Eclodem hoje, por este motivo, conflitos em todo o país. Conflitos que envolvem, de um lado, indígenas, quilombolas, agricultores sem terra e moradores das periferias urbanas e, de outro, os que alegam deter a propriedade legal das áreas cobiçadas pela especulação imobiliária e pela expansão do agronegócio. Enquanto os primeiros são diuturnamente assediados e fustigados, os últimos recebem, quase sempre, o beneplácito dos poderes executivo e judiciário.
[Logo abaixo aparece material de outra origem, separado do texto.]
AGORA2 Escherichia coli MP021561 3: Pyruvate metabolism
Organism: Escherichia coli MP021561 3
34 reactions and 69 genes.

1. L-Citramalyl-CoA hydro-lyase
   (3S)-citramalyl-CoA(5-) <-> H2O + itaconyl-CoA(5-)  (cytosol)
   Genes: ECMP0215613_RS23100

2. aldehyde dehydrogenase (aminoacetaldehyde, nad[c]), EC 1.2.1.3
   Aminoacetaldehyde + H2O + NAD+ <-> Glycine + 2 H+ + NADH  (cytosol)
   Genes: WP_000183978.1 or WP_000153502.1 or WP_000115957.1 or WP_001075711.1

3. (R)-Acetoin racemase
   (R)-Acetoin <-> (S)-Acetoin  (cytosol)
   Genes: WP_000816280.1 or ECMP0215613_RS20935

4. 2-Oxogluterate synthase, EC 1.2.4.2, 1.8.1.4, 2.3.1.61
   CO2 + NADH + Succinyl-CoA -> 2-Oxoglutarate + CoA + NAD+  (cytosol)
   Genes: ECMP0215613_RS06660 or ECMP0215613_RS06665

5. alcohol dehydrogenase (glycerol), EC 1.1.1.1
   D-Glyceraldehyde + H+ + NADH <-> Glycerol + NAD+  (cytosol)
   Genes: ECMP0215613_RS04680 or WP_000855625.1 or ECMP0215613_RS29600 or ECMP0215613_RS22570 or ECMP0215613_RS26130 or ECMP0215613_RS11085 or WP_000061766.1 or ECMP0215613_RS09925

6. Lactaldehyde Dehydrogenase, EC 1.2.1.22
   H2O + (S)-lactaldehyde + NAD+ -> 2 H+ + L-lactate + NADH  (cytosol)
   Genes: ECMP0215613_RS22565 or ECMP0215613_RS10775

7. S lactate acetaldehyde lyase formate forming
   L-lactate -> Acetaldehyde + Formate  (cytosol)
   Genes: ECMP0215613_RS27165

8. acetaldehyde dehydrogenase (acetylating), EC 1.2.1.10
   Acetaldehyde + CoA + NAD+ <-> Acetyl-CoA + H+ + NADH  (cytosol)
   Genes: WP_000044314.1 or ECMP0215613_RS09925 or ECMP0215613_RS15620

9. Acetyl-CoA:carbon-dioxide ligase (ADP-forming), EC 6.4.1.2
   Acetyl-CoA + Carboxybiotin-carboxyl-carrier protein -> Holocarboxylase (biotin covalent bound to Lys residue of apoC) + Malonyl-CoA  (cytosol)
   Genes: ECMP0215613_RS03945 and ECMP0215613_RS15030

10. Pyruvate-flavodoxin oxidoreductase (EC 1.2.7.-), EC 1.2.7.1
   Acetyl-CoA + CO2 + Reduced ferredoxin <-> CoA + Oxidized ferredoxin + H+ + Pyruvate  (cytosol)
   Genes: ECMP0215613_RS10610

11. 2-aceto-2-hydroxybutanoate synthase, EC 2.2.1.6
   2-Oxobutanoate + H+ + Pyruvate -> (S)-2-Aceto-2-hydroxybutanoate + CO2  (cytosol)
   Genes: WP_000168480.1 or WP_001387298.1

12. 4-hydroxy-2-oxohexanoate pyruvate-lyase (propanal-forming)
   Propanal + Pyruvate <-> 4-Hydroxy-2-oxohexanoate  (cytosol)
   Genes: ECMP0215613_RS04810 or WP_001013499.1

13. D-Lactate Dehydrogenase, EC 1.1.1.28
   D-lactate + NAD+ <-> H+ + NADH + Pyruvate  (cytosol)
   Genes: (WP_000097369.1 or ECMP0215613_RS14135 or ECMP0215613_RS10625) or (WP_000097369.1 or ECMP0215613_RS14135 or ECMP0215613_RS10625)

14. pyruvate formate lyase, EC 2.3.1.54
   CoA + Pyruvate -> Acetyl-CoA + Formate  (cytosol)
   Genes: (ECMP0215613_RS24515 or ECMP0215613_RS07190 or ECMP0215613_RS19845) or (ECMP0215613_RS07195 or ECMP0215613_RS07700 or ECMP0215613_RS24520)

15. phosphotransacetylase, EC 2.3.1.8
   Acetyl-CoA + phosphate <-> Acetyl phosphate + CoA  (cytosol)
   Genes: WP_000086722.1 or ECMP0215613_RS14935 or WP_000582978.1

16. acetate kinase, EC 2.7.2.1
   Acetate + ATP <-> Acetyl phosphate + ADP  (cytosol)
   Genes: (ECMP0215613_RS14930 or WP_000095707.1 or ECMP0215613_RS19850) or ECMP0215613_RS19850

17. acylphosphatase (2), EC 3.6.1.7
   Acetyl phosphate + H2O -> Acetate + H+ + phosphate  (cytosol)
   Genes: ECMP0215613_RS08045

18. Pyrophosphate:acetate phosphotransferase
   Acetate + Diphosphate -> Acetyl phosphate + phosphate  (cytosol)
   Genes: ECMP0215613_RS05695 or WP_000661649.1 or ECMP0215613_RS04645 or WP_000855400.1

19. Formate-hydrogen lyase, EC 1.2.1.2, 1.12.1.2
   Formate + H+ -> CO2 + Hydrogen  (cytosol)

20. pyruvate oxidase, EC 1.2.2.2
   H2O + Pyruvate + Ubiquinone-8 -> Acetate + CO2 + Ubiquinol-8  (cytosol)
   Genes: ECMP0215613_RS07510

21. pyruvate oxidase, EC 1.2.3.3
   H+ + O2 + phosphate + Pyruvate -> Acetyl phosphate + CO2 + Hydrogen peroxide  (cytosol)
   Genes: WP_000815350.1

22. L-Lactate dehydrogenase, irreversible
   2 Ferricytochrome c + L-lactate -> 2 Ferrocytochrome C + 2 H+ + Pyruvate  (cytosol)
   Genes: ECMP0215613_RS22665

23. L-Lactate dehydrogenase (ubiquinone), EC 1.1.2.3
   L-lactate + Ubiquinone-8 -> Pyruvate + Ubiquinol-8  (cytosol)
   Genes: ECMP0215613_RS22665

24. L-Lactate dehydrogenase (menaquinone), EC 1.1.2.3
   L-lactate + Menaquinone 8 -> Menaquinol 8 + Pyruvate  (cytosol)
   Genes: ECMP0215613_RS22665

25. Lactaldehyde reductase (glycolaldehyde)
   glycolaldehyde + H+ + NADH <-> 1,2-Ethanediol + NAD+  (cytosol)
   Genes: ECMP0215613_RS17505 or WP_000013588.1

26. Malic Enzyme (NADP), EC 1.1.1.40
   L-malate + NADP+ -> CO2 + NADPH + Pyruvate  (cytosol)
   Genes: WP_000342642.1 or ECMP0215613_RS15660

27. Dihydroxyacetone phosphotransferase, EC 2.7.1.121
   glycerone + Phosphoenolpyruvate -> Dihydroxyacetone phosphate + Pyruvate  (cytosol)
   Genes: ECMP0215613_RS09565 or ECMP0215613_RS09565 or ECMP0215613_RS09565 or ECMP0215613_RS09570 or ECMP0215613_RS09565 or ECMP0215613_RS09575

28. Methylglyoxal Synthase, EC 4.2.3.3
   Dihydroxyacetone phosphate -> methylglyoxal + phosphate  (cytosol)
   Genes: ECMP0215613_RS08015 or WP_000424181.1

29. Lactoylglutathione Lyase, EC 4.4.1.5
   Reduced glutathione + methylglyoxal -> (R)-S-lactoylglutathionate(1-)  (cytosol)
   Genes: ECMP0215613_RS12070 or WP_001237796.1

30. Hydroxyacylglutathione Hydrolase, EC 3.1.2.6
   H2O + (R)-S-lactoylglutathionate(1-) -> Reduced glutathione + H+ + D-lactate  (cytosol)
   Genes: WP_001052720.1 or ECMP0215613_RS04085

31. D-Lactate dehydrogenase irreversible, EC 1.1.2.4, 1.1.2.5
   2 Ferricytochrome c + D-lactate -> 2 Ferrocytochrome C + 2 H+ + Pyruvate  (cytosol)
   Genes: ECMP0215613_RS10625 or WP_000097369.1 or ECMP0215613_RS14135

32. D-lactate dehydrogenase, EC 1.1.2.4
   D-lactate + Ubiquinone-8 -> Pyruvate + Ubiquinol-8  (cytosol)
   Genes: ECMP0215613_RS10625 or ECMP0215613_RS14135 or WP_000097369.1

33. phosphoenolpyruvate carboxylase, EC 4.1.1.31
   CO2 + H2O + Phosphoenolpyruvate -> H+ + Oxaloacetate + phosphate  (cytosol)
   Genes: WP_001005579.1 or ECMP0215613_RS24540

34. Pyrophosphate:oxaloacetate carboxy-lyase (transphosphorylating)
   Oxaloacetate + Diphosphate -> CO2 + Phosphoenolpyruvate + phosphate  (cytosol)
   Genes: ECMP0215613_RS18235 or WP_000122080.1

O saldo será, sem dúvida, a exacerbação dos confrontos, caso providências urgentes e eficazes não forem adotadas pelos poderes públicos de todos os níveis e instâncias. Conduzidos por partidos de ultraesquerda, como o PSOL e o PSTU, anarquistas e militantes independentes e de movimentos sociais autônomos, bem como por alguns sindicatos e tendências internas do PT, os protestos contra as desocupações tendem a ganhar adeptos e a conquistar as ruas, não só das principais cidades brasileiras como também do exterior, como já ocorreu anteontem (01) em Berlim.
Há que se enfrentar, definitivamente, a raiz do problema, se o que se deseja é eliminar as tensões e promover o bem estar coletivo. Há que se confrontar a questão da propriedade fundiária e imobiliária e da função social que deve orientá-la. Há que se inverter, portanto, a postura historicamente adotada no país.
Diferente do que ocorreu e ocorre em muitas outras nações capitalistas do mundo, na Inglaterra, na Alemanha e inclusive nos EUA, no Brasil a propriedade só pode ser conquistada por doação ou por compra. Foi assim durante todo a Colônia, continuou assim com a Lei de Terras de 1850, depois da Independência e durante o Império, manteve-se assim com o Código Civil de 1916, já durante a República, e é assim ainda hoje, na vigência do Código Civil de 2003, promulgado sob as regras instituídas pela Constituição Federal de 1988.
Enquanto não se reconhecer efetivamente que o direito à propriedade fundiária e imobiliária não inclui o direito ao abuso e ao desperdício, promovidos pelo não uso e pela especulação, não haverá políticas habitacionais, de assentamentos rurais e urbanos e de reconhecimento de posse imemorial que deem conta dos problemas e que eliminem os conflitos. Sempre existirão contestações e interpretações possíveis sobre a propriedade legal das áreas e edificações ociosas e/ou ocupadas de forma irregular. Continuarão inexistindo áreas de cultivo e de moradia suficiente para todos e, consequentemente, se multiplicarão os conflitos e os enfrentamentos.
É preciso que políticas sociais sejam adotadas e leis de propriedade sejam editadas e aplicadas, mas é preciso, sobretudo, que a consciência da cidadania nacional sobre o direito de propriedade se modifique. São tarefas que precisam ser exercidos pelos governos e pelas autoridades constituídas, mas é dever que precisa ser assumido também pela sociedade civil e por suas organizações autônomas.